Pierre-André Chapatte | dim, 10/06/2012 - 19:58
L’Europe vole au secours de l’Espagne et de ses banques. Samedi, les ministres des finances européens ont décidé de débloquer une aide qui pourrait s’élever à 100 milliards d’euros. Ce sauvetage était devenu nécessaire et était attendu. Il fallait bien sûr sauver les banques espagnoles pour éviter des dégâts en cascade ailleurs. Il fallait surtout rassurer les marchés en ne laissant pas pourrir la situation en Espagne au risque de voir la zone euro imploser.
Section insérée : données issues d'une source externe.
Paper: PMC3109510
Source: Rummagene, which extracts columns of genes from supplementary tables. Genes are given as human symbols even where the study used another organism, and not in the table's order.

Column: v1.xml-Table_II-Gene
Genes (12): ANKRD45 C1orf105 CENPL DARS2 DNM3 KLHL20 PIGC PRDX6 SLC9C2 SUCO TNFSF18 TNFSF4
Paper: PMC11754113
Gene lists read by software from the paper's tables and supplementary files (Rummagene). Names were converted to human gene symbols, whatever the organism studied; row order is not kept.

Column: 41586_2024_8314_MOESM4_ESM.xlsx-Fig2b_IL2RA_stim_timecourse-Gene; 41586_2024_8314_MOESM10_ESM.xlsx-Extended_data_fig_2g_CTLA4_flow-Gene
Genes (12): KLF2, GATA3, ZNF217, PPP1R12C, MYC, CBFB, MED12, TAF5L, PRDM1, SOCS3, NFKB2, BPTF

Column: 41586_2024_8314_MOESM5_ESM.xlsx-Main_3a_activation_score_Teff-sg_target; 41586_2024_8314_MOESM8_ESM.xlsx-Main_fig6a_perturb-pool_counts-sg_target; 41586_2024_8314_MOESM11_ESM.xlsx-Extended_3a_PB_KD_efficiency-gene_name; 41586_2024_8314_MOESM11_ESM.xlsx-Extended_3a_PB_KD_efficiency-Knock-down; 41586_2024_8314_MOESM11_ESM.xlsx-Extended_3d_activation_Treg-sg_target; and 2 more
Genes (28): LEF1, ETS1, DNMT1, MED11, KLF13, FOXO1, MED24, IRF2, STAT5B, MYB, CBFB, IRF1, BPTF, IL2RA, MEF2D, NFKB2, ATXN7L3, KLF2, IRF4, MYC, BACH2, PRDM1, USP22, SOCS3, TAF5L, MED12, BATF, ZNF217

Column: 41586_2024_8314_MOESM5_ESM.xlsx-Main_3b-3c_PB_Teff_node-sg_target
Genes (16): STAT5B, FOXO1, LEF1, BATF, MED12, MED11, IRF4, ETS1, SOCS3, KLF2, MYB, DNMT1, MYC, NFKB2, USP22, MED24

Column: 41586_2024_8314_MOESM5_ESM.xlsx-Main_3b-3c_PB_Teff_edges-from
Genes (14): MYB, IRF4, BATF, MED24, KLF2, LEF1, DNMT1, MED12, USP22, MED11, SOCS3, MYC, STAT5B, NFKB2

Column: 41586_2024_8314_MOESM5_ESM.xlsx-Main_3b-3c_PB_Teff_edges-to
Genes (14): LEF1, MED12, MYC, STAT5B, IRF4, NFKB2, BATF, KLF2, SOCS3, MYB, USP22, FOXO1, DNMT1, ETS1

Column: 41586_2024_8314_MOESM6_ESM.xlsx-Main_fig4c_Extended_5b_HM_value-gene; 41586_2024_8314_MOESM6_ESM.xlsx-Main_fig4c_extended_5b_anno_row-gene; 41586_2024_8314_MOESM13_ESM.xlsx-Main_fig4c_Extended_5b_HM_value-gene; 41586_2024_8314_MOESM13_ESM.xlsx-Main_fig4c_extended_5b_anno_row-gene
Genes (90): KLF13, IL2RB, IRF1, HIVEP2, IL4R, MED11, IFNGR2, CBFB, IL2RA, KLF6, ARID5A, TFDP1, RBPJ, ZNF148, RUNX3, STAT5B, JUNB, TGIF2, SOCS3, NFIL3, JAK3, ABCF1, ZNF25, LEF1, ZBTB32, IRF4, DNMT1, PRDM1, RXRB, FLI1, ZEB1, SS18, ELP2, KLF3, NR2C2, ERF, MBD2, STAT6, IL2, MEF2D, TAF5L, NR4A3, REST, SRF, ZMYND8, BACH2, STAT5A, ETV3, MED30, CEBPZ, IKZF3, CEBPB, ETS1, RAD21, TCF3, FOXN2, MED12, ATF4, USP22, KMT2A, SATB1, IRF2, IKZF2, MYB, CREM, BPTF, TFAP4, PKNOX1, TNFAIP3, SP3, PURA, BATF, RUNX1, FOXP3, ZNF217, BCL11B, IKZF1, GFI1, STAT3, GATA3, IL15RA, USF2, FOXP1, NFKB2, FOXO1, MYC, KLF2, YBX1, HNRNPK, IFNGR1

Column: 41586_2024_8314_MOESM6_ESM.xlsx-Main_fig4d_bulk_RNA_edges-KO; 41586_2024_8314_MOESM6_ESM.xlsx-Main_fig4d_bulk_RNA_edges-gene_name; 41586_2024_8314_MOESM13_ESM.xlsx-Main_fig4d_bulk_RNA_edges-KO; 41586_2024_8314_MOESM13_ESM.xlsx-Main_fig4d_bulk_RNA_edges-gene_name
Genes (8): IRF4, BATF, GATA3, MYB, IL2RA, KLF2, MED12, SOCS3

Column: 41586_2024_8314_MOESM9_ESM.xlsx-Extended_fig1e_norm_counts_hm-gene_name; 41586_2024_8314_MOESM9_ESM.xlsx-Extended_fig1e_hm_annotation-id
Genes (122): TFDP1, THRA, SS18, STAT5B, DDX39B, IL4R, FLI1, RUNX1, IL2RA, HIVEP2, FOXP3, IFNGR1, USF2, GATA3, JAK3, MYB, FOXK1, TGIF2, FOXN2, MTF2, TFAP4, MYC, IL2RB, BCL11B, IRF1, BATF, ETV3, ZBTB14, ZNF114, NR2F6, SOCS3, CEBPB, RAD21, SP3, MTF1, ABCF1, NR4A3, SMARCB1, FOXP1, MED30, ETS1, TNFAIP3, STAT5A, RNF20, KLF13, GLIS2, CBFB, JUNB, MED14, SETDB1, TBP, KMT2A, KLF3, NFIL3, ZNF574, LEF1, BPTF, KLF2, ZZZ3, IRF4, ZNF384, CREB1, PRDM1, ELP2, RELA, VPS52, TCF3, CEBPZ, IL2, ZBTB3, RXRB, TAF5L, KLF6, REST, IFNGR2, CREM, PKNOX1, MED12, CIC, BACH2, NR2C2, PTF1A, GFI1, IRF2, ZNF148, RARA, ZEB1, ATXN7L3, ARID5A, E4F1, MBD2, ZMYND8, FOXO1, MYNN, SRF, RUNX3, USP22, ZBTB32, ZBTB2, MED11, ZNF236, RBPJ, NFKB2, STAT3, IKZF2, GABPA, DNMT1, ZNF217, ZNF25, ERF, STAT6, IKZF1, HNRNPK, IL15RA, MEF2D, YBX1, ATF4, ZKSCAN2, PURA, SATB1, PTEN, IKZF3

Column: 41586_2024_8314_MOESM10_ESM.xlsx-Extended_data_fig_2b_Treg_val-Gene
Genes (18): USP22, MED11, ATXN7L3, ZNF217, MED30, MBD2, BPTF, FOXO1, MYC, TAF5L, MEF2D, MED14, PTEN, DNMT1, MED12, HIVEP2, FOXP3, BATF

Column: 41586_2024_8314_MOESM10_ESM.xlsx-Extended_2d_genotyping_val-Gene
Genes (20): PTEN, MYC, HIVEP2, BPTF, DNMT1, IL2RA, ATXN7L3, BATF, MBD2, MED11, PPP1R12C, MED30, ZNF217, USP22, MED12, TAF5L, FOXP3, MEF2D, FOXO1, MED14

Column: 41586_2024_8314_MOESM10_ESM.xlsx-Extended_2e_cell_type_flow-Gene
Genes (14): ZNF217, USP22, BATF, FOXP3, MED12, PPP1R12C, TAF5L, ATXN7L3, MED14, FOXO1, PTEN, MED30, BPTF, MED11

Column: 41586_2024_8314_MOESM11_ESM.xlsx-Extended_3b-c_costim_recep_lig-ADT
Genes (12): CD86, CD27, CD28, CD48, TNFRSF9, CD2, DPP4, TNFRSF4, CD40LG, ICOS, TNFRSF14, CD58

Column: 41586_2024_8314_MOESM11_ESM.xlsx-Extended_3b-c_costim_recep_lig-Knock-down
Genes (19): DNMT1, MYC, NFKB2, CBFB, MED24, MYB, IRF1, ETS1, IRF4, KLF2, MED12, STAT5B, IL2RA, SOCS3, MED11, IRF2, USP22, BPTF, BATF

Column: 41586_2024_8314_MOESM11_ESM.xlsx-Extended_3e-f_PB_network_nodes-sg_target
Genes (13): SOCS3, NFKB2, FOXO1, MYC, MYB, KLF2, IRF4, MED24, STAT5B, MED12, BPTF, MED11, ETS1

Column: 41586_2024_8314_MOESM11_ESM.xlsx-Extended_3e-f_PB_network_edges-from
Genes (10): NFKB2, KLF2, MYB, MYC, MED24, IRF4, BPTF, MED11, STAT5B, MED12

Column: 41586_2024_8314_MOESM11_ESM.xlsx-Extended_3e-f_PB_network_edges-to
Genes (11): NFKB2, MED11, SOCS3, MYB, ETS1, KLF2, STAT5B, MED12, FOXO1, MYC, BPTF

Column: 41586_2024_8314_MOESM12_ESM.xlsx-Extended_fig4c_cell_type_genes-gene_name
Genes (21): RORC, TGFB1, TBX21, TGFB2, CXCL8, IL17F, IFNG, STAT5A, IL10, IL5, IL22, STAT5B, CXCL9, IL17A, FOXP3, IL2, IL4, CXCL10, TNF, GATA3, IL13

Column: 41586_2024_8314_MOESM14_ESM.xlsx-Extended_fig6a_arrayed_med_KO-Gene; 41586_2024_8314_MOESM14_ESM.xlsx-Extended_fig6b_med_genotyping-Gene
Genes (32): MED12, MED11, MED19, MED10, MED23, MED1, MED26, CCNC, MED7, MED14, MED4, MED22, MED18, MED29, MED31, PPP1R12C, MED24, MED6, MED20, MED9, MED15, MED30, CDK8, MED16, MED8, MED25, MED17, MED13, MED12L, MED28, MED21, MED27

Column: 41586_2024_8314_MOESM14_ESM.xlsx-Extended_fig6c_altered_H3K27ac-KO
Genes (8): ZNF217, USP22, TAF5L, MED12, MED11, MED24, ATXN7L3, BATF

Column: 41586_2024_8314_MOESM17_ESM.xlsx-Extended_fig10d_cytoscape_RNA-Ensembl; 41586_2024_8314_MOESM17_ESM.xlsx-Extended_fig10d_cytoscape_RNA-name
Genes (79): BCL2L1, TRAF2, NFKB1, CASP4, IRF3, BAX, TP73, CASP2, TRADD, BCL2L11, IRF2, BIRC2, LTA, RIPK1, IRF1, TNF, MYC, IRF4, IKBKG, CASP1, IRF6, GZMB, CASP7, BAD, JUN, MCL1, TNFRSF1A, TP63, IRF5, TNFRSF10B, TP53, MAP2K4, CASP9, RELA, PRF1, CFLAR, FAS, CASP10, CASP8, CHUK, BIRC3, TNFSF10, HELLS, MAP3K1, BNIP3L, BBC3, CDKN2A, NFKBIB, BID, DFFB, MAPK10, DFFA, CYCS, FASLG, CASP3, IRF7, TRAF1, DIABLO, BCL2L2, CASP6, PMAIP1, NFKBIA, CRADD, TNFRSF21, MDM2, BAK1, BIRC5, FADD, BOK, NFKBIE, SCAF11, APAF1, BCL2, TNFRSF25, HRK, TRAF3, XIAP, IKBKB, TNFRSF1B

Deux éléments frappent tout de même dans cette intervention de Bruxelles. C’est d’abord que cette aide européenne n’est soumise officiellement à aucune nouvelle mesure ni aucune mise sous tutelle de Madrid. Les ministres européens comptent sur le gouvernement espagnol pour conduire les réformes nécessaires et lui font confiance. L’Espagne aurait donc une gouvernance plus fiable que la Grèce, le Portugal ou l’Irlande. C’est peut-être vrai. Mais cette aide sans condition ne manquera pas de pousser Athènes, Lisbonne et Dublin à demander un même traitement.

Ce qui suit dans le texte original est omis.